As palavras o vento leva, na voragem do tempo que não espera por ninguém. Mas essas foram confirmadas pelos fãs, nas noites de quinta, sexta e sábado, no Royal Plaza Hotel: “as pessoas têm confiança na forma como exponho a nossa dor, a nossa mágoa e a nossa esperança”.

Assim, no embalo de uma cumplicidade de três décadas, Paulo Flores partilhou amor no palco do Show do Mês.
Como sempre, chegou tímido, no brilho do seu “Kandongueiro Voador”. Só não precisou de muito exercício para se aconchegar e embalar nos braços de uma plateia de todas as idades e várias gerações, que num forte aplauso fez ecoar na sala uma onda gigante a desbravar caminho, nas sonoridades do canto alojado na alma e no coração.

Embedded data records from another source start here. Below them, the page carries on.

L-ornithine biosynthesis I in an organism or community that the file does not name
Subsystem of B_wexlerae (DriesClose/Validation-PaRMMoSaHN), a genome-scale metabolic model of an organism or community that the file does not name. It holds 3 reactions and 3 genes.

1. Acetyl-CoA:L-glutamate N-acetyltransferase, EC 2.3.1.1
   L-Glutamate + Acetyl-CoA → H+ + CoA + N-Acetyl-L-glutamate  (cytosol)
   Genes: KMAKEL_05590

2. ATP:N-acetyl-L-glutamate 5-phosphotransferase, EC 2.7.2.8
   ATP + N-Acetyl-L-glutamate ⇌ ADP + n-acetylglutamyl-phosphate  (cytosol)
   Genes: KMAKEL_05585

3. N-acetyl-L-glutamate-5-semialdehyde:NADP+ 5-oxidoreductase (phosphrylating), EC 1.2.1.38
   Phosphate + NADP + 2-Acetamido-5-oxopentanoate ⇌ H+ + NADPH + n-acetylglutamyl-phosphate  (cytosol)
   Genes: KMAKEL_05595
NAD biosynthesis, tryptophan => quinolinate => NAD (module M00912, partly present)
1) L-Tryptophan <=> L-Formylkynurenine. L-Tryptophan + Oxygen <=> L-Formylkynurenine (R00678, EC 1.13.11.52). Catalysed by indoleamine 2,3-dioxygenase: DCS_01576 (63714219), DCS_04986 (63717629), DCS_05157 (63717800).
2) L-Formylkynurenine <=> L-Kynurenine. L-Formylkynurenine + H2O <=> Formate + L-Kynurenine (R01959, EC 3.5.1.9). Catalysed by kynurenine formamidase: DCS_07627 (63720270).
3) L-Kynurenine <=> 3-Hydroxy-L-kynurenine. Reaction R01960. No gene of this genome is placed on this step.
4) 3-Hydroxy-L-kynurenine <=> 3-Hydroxyanthranilate. 3-Hydroxy-L-kynurenine + H2O <=> 3-Hydroxyanthranilate + L-Alanine (R02668, EC 3.7.1.3). Catalysed by kynureninase: DCS_04988 (63717631).
5) 3-Hydroxyanthranilate <=> 2-Amino-3-carboxymuconate semialdehyde. 3-Hydroxyanthranilate + Oxygen <=> 2-Amino-3-carboxymuconate semialdehyde (R02665, EC 1.13.11.6). Catalysed by 3-hydroxyanthranilate 3,4-dioxygenase: DCS_03826 (63716469).
6) 2-Amino-3-carboxymuconate semialdehyde <=> Quinolinate. Quinolinate + H2O <=> 2-Amino-3-carboxymuconate semialdehyde (R04293). Non-enzymatic.
7) Quinolinate <=> Nicotinate D-ribonucleotide. Nicotinate D-ribonucleotide + Diphosphate + CO2 <=> Quinolinate + 5-Phospho-alpha-D-ribose 1-diphosphate (R03348, EC 2.4.2.19). Catalysed by nicotinate-nucleotide pyrophosphorylase (carboxylating): DCS_00032 (63712675).
8) Nicotinate D-ribonucleotide <=> Deamino-NAD+. ATP + Nicotinate D-ribonucleotide <=> Diphosphate + Deamino-NAD+ (R03005, EC 2.7.7.1, 2.7.7.18). Catalysed by nicotinamide mononucleotide adenylyltransferase: DCS_06982 (63719625); nicotinamide-nucleotide adenylyltransferase: DCS_08148 (63720791).
9) Deamino-NAD+ <=> NAD+. ATP + Deamino-NAD+ + L-Glutamine + H2O <=> AMP + Diphosphate + NAD+ + L-Glutamate (R00257, EC 6.3.5.1). Catalysed by NAD+ synthase (glutamine-hydrolysing): DCS_08099 (63720742).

No “Semba da Bênção e da Consolação”, soltou a lágrima da saudade de momentos vividos de forma intensa. Lembrou Cabé, o pai que o mostrou, ainda menino, o caminho hoje transformado em sucesso. Assim, “como quem chega devagar e diz/posso falar Bairro da Peça/São João/-Bairro Benfica/Benguela que sempre purifica…”, fez uma vénia à terra das acácias e aos seus encantos.

“O meu pai era dali/da Peça/bairro antigo de Benguela/Finocas/Gabriel do Escondidinho/pra escola fazem caminho/bom dia na avó Boneca/bom dia avó/o meu pai era o Cabé/o amigo dos amigos mazé/não me peçam pra esquecer essa essência/nem mudo a minha consciência para honrar meu pai”, cantou Paulo Flores, no silêncio da plateia expedita no amparo da estrela que, por instantes, se deixou levar e, no amor, mostrou o seu lado frágil. Ouviram-se palmas para o “discotequero”, pintado como estrela no céu, pelo talento e mestria de um filho que diz: “só quero ver as pessoas felizes”.

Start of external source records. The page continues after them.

Pathway: Carbon fixation pathways in prokaryotes - Devosia sp. MC521
KEGG pathway devo00720
Organism: Devosia sp. MC521 (Prokaryotes > Bacteria > Alphaproteobacteria > Devosia)
Class: Metabolism > Energy metabolism

Carbon fixation is an important pathway for autotrophs living in various environments. Plants and cyanobacteria fix CO2 as organic compounds using solar energy mainly by the reductive pentose phosphate cycle (also called Calvin cycle, Calvin-Benson cycle, or Calvin-Benson-Bassham cycle). There are, at least, five additional carbon fixation pathways known to exist in autotrophic bacteria and archaea, which differ in reducing compounds, energy source, and oxygen sensitivity of enzymes. (i) The reductive citric acid cycle (Arnon-Buchanan cycle) is found in microaerophiles and anaerobes, such as green sulfur bacteria. In one complete turn of this cycle, four molecules of CO2 are fixed by the enzymes that are sensitive to oxygen, resulting in the production of one molecule of oxaloacetate, which is itself an intermediate of the cycle. (ii) The reductive acetyl-CoA pathway (Wood-Ljungdahl pathway) is found in strictly anaerobic bacteria and archaea (Proteobacteria, Planctomycetes, Spirochaetes, and Euryarchaeota), some of which are methane-forming. A bifunctional enzyme, carbon monoxide dehydrogenase/acetyl-CoA synthase, catalyzes the reactions from CO2 to CO and from CO2 to a methyl group, and then to generate acetyl-CoA. (iii) The 3-hydroxypropionate bicycle is found in some green non-sulphur bacteria of the family Chloroflexaceae. In one complete turn of this bicycle, three molecules of bicarbonate are converted into one molecule of pyruvate. In addition, this bicycle provides the secondary benefit of useful intermediates for biosynthesis: acetyl-CoA, glyoxylate, and succinyl-CoA. (iv) The hydroxypropionate-hydroxybutyrate cycle is found in aerobic Crenarchaeota, Acidianus, Metallosphaera, and Sulfolobales. Some of the intermediates and the carboxylation reactions are the same as in the 3-hydroxypropionate bicycle. One complete turn of this cycle generates two molecules of acetyl-CoA, one of which is reutilized in the the cycle and the other is removed for cell material biosynthesis. (v) The dicarboxylate-hydroxybutyrate cycle was named after its intermediates: succinate (a kind of dicarboxylate) and hydroxybutyrate. This cycle has been found only in Ignicoccus hospitals, a strictly anaerobic hyperthermophilic archaea. Recent genome study suggests that this cycle may exist in Desulfurococcales (to which Ignicoccus belongs) and Thermoproteales (a taxon close to the origin of archaea). The first half of the cycle, from acetyl-CoA to succinate-CoA, corresponds to the reductive citric acid cycle and the latter half of the cycle, from succinate-CoA to two molecules of acetyl-CoA, corresponds to the hydroxypropionate-hydroxybutyrate cycle.

Reductive citrate cycle (Arnon-Buchanan cycle) (module M00173, partly present):
(1) Acetyl-CoA => Pyruvate. Reaction R01196 or R10866. No gene of this genome is placed on this step.
(2) Pyruvate => Phosphoenolpyruvate. ATP + Pyruvate + Orthophosphate <=> AMP + Phosphoenolpyruvate + Diphosphate (R00206, EC 2.7.9.1). Catalysed by pyruvate, orthophosphate dikinase: H4N61_02625.
(3) Phosphoenolpyruvate => Oxaloacetate. Reaction R00345. No gene of this genome is placed on this step.
* Alternative to steps 2-3: Pyruvate => Oxaloacetate. ATP + Pyruvate + HCO3- <=> ADP + Orthophosphate + Oxaloacetate (R00344, EC 6.4.1.1). Catalysed by pyruvate carboxylase: pyc (H4N61_15880).
(4) Oxaloacetate => (S)-Malate. (S)-Malate + NAD+ <=> Oxaloacetate + NADH + H+ (R00342, EC 1.1.1.37). Catalysed by malate dehydrogenase: mdh (H4N61_13475).
(5) (S)-Malate <=> Fumarate. (S)-Malate <=> Fumarate + H2O (R01082, EC 4.2.1.2). Catalysed by fumarate hydratase, class II: fumC (H4N61_15820).
(6) Fumarate <=> Succinate. Quinone + Succinate <=> Hydroquinone + Fumarate (R02164, EC 1.3.5.1). Catalysed by succinate dehydrogenase flavoprotein subunit: H4N61_16600; succinate dehydrogenase iron-sulfur subunit: H4N61_16585; succinate dehydrogenase cytochrome b subunit: sdhC (H4N61_16610).
(7) Succinate => Succinyl-CoA. ATP + Succinate + CoA <=> ADP + Orthophosphate + Succinyl-CoA (R00405, EC 6.2.1.5). Catalysed by succinyl-CoA synthetase alpha subunit: sucD (H4N61_13465); succinyl-CoA synthetase beta subunit: sucC (H4N61_13470).
(8) Succinyl-CoA => 2-Oxoglutarate. Reaction R01197. No gene of this genome is placed on this step.
(9) 2-Oxoglutarate => Isocitrate. Isocitrate + NADP+ <=> 2-Oxoglutarate + CO2 + NADPH + H+ (R00267, EC 1.1.1.42). Catalysed by isocitrate dehydrogenase: H4N61_11180.
(10) Isocitrate => cis-Aconitate. Isocitrate <=> cis-Aconitate + H2O (R01900, EC 4.2.1.3). Catalysed by aconitate hydratase A / 2-methylisocitrate dehydratase: acnA (H4N61_16395), acnA (H4N61_16795).
(11) cis-Aconitate => Citrate. Citrate <=> cis-Aconitate + H2O (R01325, EC 4.2.1.3). Catalysed by aconitate hydratase A / 2-methylisocitrate dehydratase: acnA.
(12) Citrate => (3S)-Citryl-CoA. Reaction R01322. No gene of this genome is placed on this step.
(13) (3S)-Citryl-CoA => Oxaloacetate + Acetyl-CoA. Reaction R00354. No gene of this genome is placed on this step.

Further reactions:
* Acetyl-CoA => Malonyl-CoA. ATP + Acetyl-CoA + HCO3- <=> ADP + Orthophosphate + Malonyl-CoA (R00742, EC 6.4.1.2). Catalysed by acetyl-CoA carboxylase, biotin carboxylase subunit: accC (H4N61_08835); acetyl-CoA carboxylase carboxyl transferase subunit alpha: H4N61_15570; acetyl-CoA carboxylase carboxyl transferase subunit beta: H4N61_17850; acetyl-CoA carboxylase biotin carboxyl carrier protein: accB (H4N61_08830).
* Acetoacetyl-CoA => Acetyl-CoA. 2 Acetyl-CoA <=> CoA + Acetoacetyl-CoA (R00238, EC 2.3.1.9). Catalysed by acetyl-CoA C-acetyltransferase: H4N61_07405, H4N61_14885.
* 10-Formyltetrahydrofolate => 5,10-Methenyltetrahydrofolate. 5,10-Methenyltetrahydrofolate + H2O <=> 10-Formyltetrahydrofolate + H+ (R01655, EC 3.5.4.9). Catalysed by methylenetetrahydrofolate dehydrogenase (NADP+) / methenyltetrahydrofolate cyclohydrolase: folD (H4N61_08225).
* 5,10-Methenyltetrahydrofolate => 5,10-Methylenetetrahydrofolate. 5,10-Methylenetetrahydrofolate + NADP+ <=> 5,10-Methenyltetrahydrofolate + NADPH (R01220, EC 1.5.1.5). Catalysed by methylenetetrahydrofolate dehydrogenase (NADP+) / methenyltetrahydrofolate cyclohydrolase: folD.
* 5,10-Methylenetetrahydrofolate => 5-Methyltetrahydrofolate. 5-Methyltetrahydrofolate + NAD+ <=> 5,10-Methylenetetrahydrofolate + NADH + H+ (R07168, EC 1.5.1.54). Catalysed by methylenetetrahydrofolate reductase (NADH): metF (H4N61_11930).
* Acetate => Acetyl-CoA. ATP + Acetate + CoA <=> AMP + Diphosphate + Acetyl-CoA (R00235, EC 6.2.1.1). Catalysed by acetyl-CoA synthetase: acs (H4N61_11490).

Estava lançado o mote para a visita guiada de sucessos registados nos 17 discos que sustentam a sua carreira. “Semba Vadio” foi a segunda música do alinhamento, numa viagem curta até ao “Bolo de Aniversário”. Depois surgiu a rapsódia “Coisas da Terra”, “Coração Farrapo” e “Reencontro”, aqui um desafio ao conhecimento da geografia de Angola, pois quem viu a Serra da Leba em Luanda, vai ouvir Afonso Quintas dizer no “Viagem ao Passado”, a pedido de Paulo Flores, que eram as “Luzes Amarelas”, no Eixo Viário.

“Kunanga no Amor” e “Cabelos da Moda” chamaram “Clarice”, canção escrita para Tito Paris, hoje menina dos olhos no seu vasto repertório, com mais de 60 músicas à espera de serem gravadas. Uma em cada noite, Car-la Moreno, Yadira Cabañas e Raquel Lisboa, as vozes do coro, ouviram o galanteio tocado em serenata pelos mestres Teddy Nsingui, Manecas Costa e Pirica Duia. As guitarras falaram e o público aplaudiu o momento do “chacho”.

No compasso do Semba, o roteiro seguiu até ao bairro Cassenda. Para trás ficaram exactos 20 anos, desde que o encontro no estúdio de Eduardo Paim “Marechal Kambuengo”, fez nascer “Perto do Fim”, provavelmente o disco de maior su-cesso, que mereceu inclusive autógrafo em cópias piratas, em São Tome e Moçambique. “Dinheiro não Chega”, “Serenata a Angola” e “Como vai Mana Chiquita” foram os temas escolhidos.

O “Festão” interrompeu, momentaneamente, as re-cordações, para dar lugar a “Baju”, tema algo polémico à nascença, que acabou por virar hino na boca do povo. “Samba em Prelúdio”, “Nza-ji”, obra-prima do cancioneiro angolano, assinada por Fontes Pereira “Fontinhas”, e “Ainda o País Que Nasceu Meu Pai” assinalaram a presença de Aline Frazão, convidada especial de Paulo Flores, anfitrião que cantou igualmente em dueto “Si Bu Sta Dianti da luta”, de José Carlos Schwarz, e “Xica Feia de Angola”, Bonga, com Manecas Costa, chamado depois a interpretar “Mandela” e o ícone “Chamo-me Menino”, lembrança do Top dos Cinco arrebatado por Mamborró, em 1987, na Cidadela.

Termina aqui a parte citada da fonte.